Renato M.E. Sabbatini

A ciência realiza milagres ?

Esta é uma pergunta que devemos nos fazer, quando vemos as impressionantes transformações causadas pelo progresso científico e tecnológico deste século. Aos médicos de 50 anos atrás, por exemplo, deve ter parecido um autêntico milagre a ação fulminante da penicilina contra os micróbios. Isso é difícil de se imaginar hoje, devido à banalidade das armas usadas pela medicina para combater as doenças infecciosas. No entanto, não faz tanto tempo assim, uma pneumonia ou uma difteria eram doenças com altíssima mortalidade. Uma pneumonia dupla, então, era verdadeiro atestado de morte. Poucos escapavam. Um conhecido meu, que foi médico no Hospital de Pneumologia e Tisiologia do Rio de Janeiro (atualmente Grafré-Guinle) contou-me o enorme impacto psicológico, de quase irrealidade, que sentiu a primeira vez que salvou da morte certa, em menos de 12 horas, um paciente com pneumonia bilobar, que recebeu uma das primeiras ampolas de penicilina que chegaram ao Brasil no pós-guerra (o antibiótico já era conhecido desde antes da II Guerra Mundial, mas era caríssimo, e reservado praticamente apenas para os hospitais militares). Deve ter sido uma experiência fantástica.

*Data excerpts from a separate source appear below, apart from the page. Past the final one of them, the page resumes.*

Diaphorobacter-nitroreducens (paromita98/RECONSTRUCTION-OF-GENOME-SCALE-METABOLIC-MODEL): SO4ASSIM-PWY2
Organism: Diaphorobacter nitroreducens
6 reactions and 2 genes.

1. ATP:sulfate adenylyltransferase (rxn00379_c0), EC 2.7.7.4
   ATP + Sulfate ⇌ PPi + APS  (cytosol)
   Genes: NZ_CP016278_1_784669_783353 and NZ_CP016278_1_785655_784753

2. ATP:adenylylsulfate 3'-phosphotransferase (rxn00361_c0), EC 2.7.1.25
   ATP + APS → H+ + ADP + 3-phosphoadenylylsulfate  (cytosol)

3. adenosine 3',5'-bisphosphate,sulfite:oxidized-thioredoxin oxidoreductase (3'-phosphoadenosine-5'-phosphosulfate -forming) (rxn05239_c0), EC 1.8.4.8
   3-phosphoadenylylsulfate + trdrd → H+ + Adenosine 3-5-bisphosphate + Sulfite + trdox  (cytosol)

4. phosphoadenylyl-sulfate reductase (glutaredoxin) (rxn09069_c0), EC 1.8.4.8
   3-phosphoadenylylsulfate + glutaredoxin (reduced) → H+ + Adenosine 3-5-bisphosphate + Sulfite + glutaredoxin (oxidized)  (cytosol)

5. ATP:selenate adenylyltransferase (rxn03373_c0), EC 2.7.7.4
   ATP + Selenate → PPi + H+ + Adenylylselenate  (cytosol)
   Genes: NZ_CP016278_1_784669_783353 and NZ_CP016278_1_785655_784753

6. ATP:adenylylsulfate 3'-phosphotransferase (rxn03372_c0), EC 2.7.1.25
   ATP + Adenylylselenate → H+ + ADP + 3'-Phosphoadenylylselenate  (cytosol)

Genes: NZ_CP016278_1_784669_783353, NZ_CP016278_1_785655_784753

Infelizmente, milagres como esse são muito raros de acontecer, apesar de todo o vertiginoso progresso da ciência médica em nosso século. Eles ocorrem toda vez em que a ciência consegue o que em inglês se chama de breakthrough, ou seja, um rompimento, uma penetração súbita e inesperada em uma área nunca antes conseguida. Os cientistas e os editores das melhores revistas onde os resultados de pesquisa básica e clínica são publicados, são extremamente cautelosos e conservadores em usar essa palavra. Breakthroughs reais só são anunciados (e alardeados), quando se têm absoluta certeza que eles realmente revolucionarão algum campo do diagnóstico e tratamento. Rompimentos dignos desse nome foram, por exemplo, a vacina, a anestesia, o eletrocardiograma, a penicilina, a pílula anticoncepcional, o primeiro transplante de órgãos, o tomógrafo, a primeira terapia gênica. Cada um desses avanços técnicos da Medicina teve o potencial de afetar enormemente o delicado equilíbrio entre a vida e a morte, a saúde e a doença, em milhões e milhões de pessoas.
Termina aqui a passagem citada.